2.  Le juge a à tort conclu que je n'avais pas établi de résidence lorsque j'étais arrivé au Canada à titre d'immigrant ayant obtenu le droit d'établissement.

 

3.  Le juge a à tort conclu que je n'avais pas établi, de façon concrète ou autre, ma contribution au maintien d'un domicile canadien.

 

4.  Tout autre moyen que l'avocat juge opportun et que la Cour autorise.

 

            L'appelant, un homme de 52 ans, est né à Canton, en Chine, le 5 janvier 1945.  Il est arrivé au Canada, à Vancouver, avec son épouse et leurs enfants, le 3 octobre 1989, et ils ont obtenu le statut de résidents permanents le même jour.  L'appelant et sa famille se sont immédiatement établis à Mississauga (Ontario).  Avant de venir au Canada, l'appelant avait vendu l'une de ses deux entreprises de vente au détail de vêtements de mode à Hong Kong.  Subséquemment, à savoir en mars 1990, il y est retourné pour fermer l'entreprise qui restait et pour vendre les locaux.

 

            En juillet 1990, il a constitué en société Daye Fashion Co. Ltd., une société ontarienne faisant l'importation et l'exportation de vêtements de mode.  Cette compagnie fait affaires à Toronto.  On a soutenu que M. Ng devait se rendre à Hong Kong à de nombreuses occasions pour le compte de Daye Fashion Co.
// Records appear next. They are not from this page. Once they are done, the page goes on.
# Ribosome - Macrococcoides bohemicum
KEGG pathway mboe03010
Organism: Macrococcoides bohemicum (Prokaryotes > Bacteria > Bacilli > Macrococcoides)
Class: Genetic Information Processing > Translation

## Genes
  HT586_02540: 16S ribosomal RNA [K01977]
  HT586_09920: 16S ribosomal RNA [K01977]
  HT586_10725: 16S ribosomal RNA [K01977]
  HT586_11860: 16S ribosomal RNA [K01977]
  HT586_12115: 16S ribosomal RNA [K01977]
  HT586_02545: 23S ribosomal RNA [K01980]
  HT586_09905: 23S ribosomal RNA [K01980]
  HT586_10720: 23S ribosomal RNA [K01980]
  HT586_11850: 23S ribosomal RNA [K01980]
  HT586_12110: 23S ribosomal RNA [K01980]
  rrf (HT586_02550): 5S ribosomal RNA [K01985]
  rrf (HT586_09900): 5S ribosomal RNA [K01985]
  rrf (HT586_10715): 5S ribosomal RNA [K01985]
  rrf (HT586_11845): 5S ribosomal RNA [K01985]
  rrf (HT586_11905): 5S ribosomal RNA [K01985]
  rrf (HT586_12105): 5S ribosomal RNA [K01985]
  rpsA (HT586_07230): 30S ribosomal protein S1 [K02945]
  rpsB (HT586_05810): 30S ribosomal protein S2 [K02967]
  rpsC (HT586_01710): 30S ribosomal protein S3 [K02982]
  rpsD (HT586_08820): 30S ribosomal protein S4 [K02986]
  rpsE (HT586_01765): 30S ribosomal protein S5 [K02988]
  HT586_12245: 30S ribosomal protein S6 [K02990]
  rpsG (HT586_11670): 30S ribosomal protein S7 [K02992]
  rpsH (HT586_01750): 30S ribosomal protein S8 [K02994]
  rpsI (HT586_01850): 30S ribosomal protein S9 [K02996]
  rpsJ (HT586_01675): 30S ribosomal protein S10 [K02946]
  rpsK (HT586_01810): 30S ribosomal protein S11 [K02948]
  rpsL (HT586_11675): 30S ribosomal protein S12 [K02950]
  rpsM (HT586_01805): 30S ribosomal protein S13 [K02952]
  rpsN (HT586_01745): 30S ribosomal protein S14 [K02954]
  rpsN (HT586_06265): 30S ribosomal protein S14 [K02954]
  rpsO (HT586_05910): 30S ribosomal protein S15 [K02956]
  rpsP (HT586_05705): 30S ribosomal protein S16 [K02959]
  rpsQ (HT586_01725): 30S ribosomal protein S17 [K02961]
  rpsR (HT586_12235): 30S ribosomal protein S18 [K02963]
  rpsS (HT586_01700): 30S ribosomal protein S19 [K02965]
  HT586_07940: 30S ribosomal protein S20 [K02968]
  HT586_07890: 30S ribosomal protein S21 [K02970]
  rplA (HT586_11720): 50S ribosomal protein L1 [K02863]
  rplB (HT586_01695): 50S ribosomal protein L2 [K02886]
  rplC (HT586_01680): 50S ribosomal protein L3 [K02906]
  rplD (HT586_01685): 50S ribosomal protein L4 [K02926]
  rplE (HT586_01740): 50S ribosomal protein L5 [K02931]
  rplF (HT586_01755): 50S ribosomal protein L6 [K02933]
  HT586_11680: ribosomal L7Ae/L30e/S12e/Gadd45 family protein [K07590]
  rplI (HT586_00090): 50S ribosomal protein L9 [K02939]
  HT586_11715: 50S ribosomal protein L10 [K02864]
  rplK (HT586_11725): 50S ribosomal protein L11 [K02867]
  rplL (HT586_11710): 50S ribosomal protein L7/L12 [K02935]
  rplM (HT586_01845): 50S ribosomal protein L13 [K02871]
  rplN (HT586_01730): 50S ribosomal protein L14 [K02874]
  rplO (HT586_01775): 50S ribosomal protein L15 [K02876]
  rplP (HT586_01715): 50S ribosomal protein L16 [K02878]
  rplQ (HT586_01820): 50S ribosomal protein L17 [K02879]
  rplR (HT586_01760): 50S ribosomal protein L18 [K02881]
  rplS (HT586_05725): 50S ribosomal protein L19 [K02884]
  rplT (HT586_08585): 50S ribosomal protein L20 [K02887]
  rplU (HT586_08255): 50S ribosomal protein L21 [K02888]
  rplV (HT586_01705): 50S ribosomal protein L22 [K02890]
  rplW (HT586_01690): 50S ribosomal protein L23 [K02892]
  rplX (HT586_01735): 50S ribosomal protein L24 [K02895]
  HT586_11995: 50S ribosomal protein L25/general stress protein Ctc [K02897]
  rpmA (HT586_08245): 50S ribosomal protein L27 [K02899]
  HT586_05600: 50S ribosomal protein L28 [K02902]
  rpmC (HT586_01720): 50S ribosomal protein L29 [K02904]
  rpmD (HT586_01770): 50S ribosomal protein L30 [K02907]
  HT586_11000: type B 50S ribosomal protein L31 [K02909]
  rpmF (HT586_05125): 50S ribosomal protein L32 [K02911]
  rpmG (HT586_06250): 50S ribosomal protein L33 [K02913]
  rpmG (HT586_07715): 50S ribosomal protein L33 [K02913]
  rpmH (HT586_12310): 50S ribosomal protein L34 [K02914]
  rpmI (HT586_08590): 50S ribosomal protein L35 [K02916]
  rpmJ (HT586_01800): 50S ribosomal protein L36 [K02919]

Ltd., qui a un réseau de relations étendu à Hong Kong, où lui‑même négocie avec des acheteurs et des fournisseurs.  On a également fait valoir que M. Ng se rendait aussi en Chine pour y visiter son père âgé, qui souffre d'une hernie discale et d'arthrite sévère au genou; en raison de l'incapacité de celui‑ci à se déplacer, l'appelant a dû l'aider à prendre soin de lui‑même et il a dû prendre des dispositions pour que l'on prenne soin de lui en son absence car sa mère vieillit elle aussi et elle n'est pas en bonne santé.

 

            L'appelant a parrainé ses parents et des neveux au Canada et il a participé à leur préparation en vue d'immigrer.  Pendant la période en cause, l'appelant s'est rendu à Hong Kong et en Chine à 16 reprises, principalement pour affaires et pour prendre soin de son père malade.

 

            Dans son questionnaire sur la résidence, l'appelant a déclaré qu'il était venu au Canada pour mettre une entreprise sur pied et pour s'établir avec sa famille dans un pays qui offre un climat politique stable, un meilleur environnement et un meilleur système d'éducation pour ses enfants.

 

            Invoquant différentes décisions, l'avocat de l'appelant soutient que la [TRADUCTION] «présence physique au Canada pendant 1 095 jours en tout dans les quatre ans qui ont précédé la date de la demande de citoyenneté n'est pas strictement nécessaire dans les cas où le requérant a maintenu et continuera à maintenir et à établir une résidence permanente au Canada, sous la forme d'un lieu d'attache ou pied‑à‑terre.»

 

            L'appelant en l'espèce a comparu en ma présence à Toronto, le 7 mai 1997, et il a déclaré ce qui suit dans son témoignage.  Son métier consiste à exploiter des boutiques de vêtements; il en avait deux auparavant à Hong Kong, et elles comptaient dix employés; il s'est défait des deux boutiques depuis son arrivée au Canada.  Il a obtenu le droit d'établissement à titre d'entrepreneur et, aux termes des conditions dont était assorti son visa, il devait établir une entreprise au Canada et employer des Canadiens.  Peu après son arrivée, il a investi dans deux locaux dans le quartier chinois de l'avenue Spadina : l'un pour la vente en gros et l'autre, pour la vente au détail.  Il emploie trois Canadiens.  Il admet s'absenter fréquemment du Canada parce qu'il se rend encore à Hong Kong pour acheter des vêtements de mode haute couture et d'autres articles qu'il vend dans ses boutiques au Canada.  Lorsqu'il est au Canada, il fréquente la Chinese Community Service Association, où il suit, cinq heures par jour, des cours d'anglais et de citoyenneté, à la suite desquels il s'occupe de son entreprise.

 

            Depuis son arrivée, lui‑même, son épouse et un enfant issu de ce mariage résident à la même adresse à Mississauga.  Deux des autres enfants issus d'un mariage précédent vivent également avec lui.  Ils sont inscrits à l'école primaire et le sont depuis leur arrivée.  L'aîné fréquente l'Université de Toronto.  L'épouse de l'appelant et l'aîné sont maintenant des citoyens canadiens.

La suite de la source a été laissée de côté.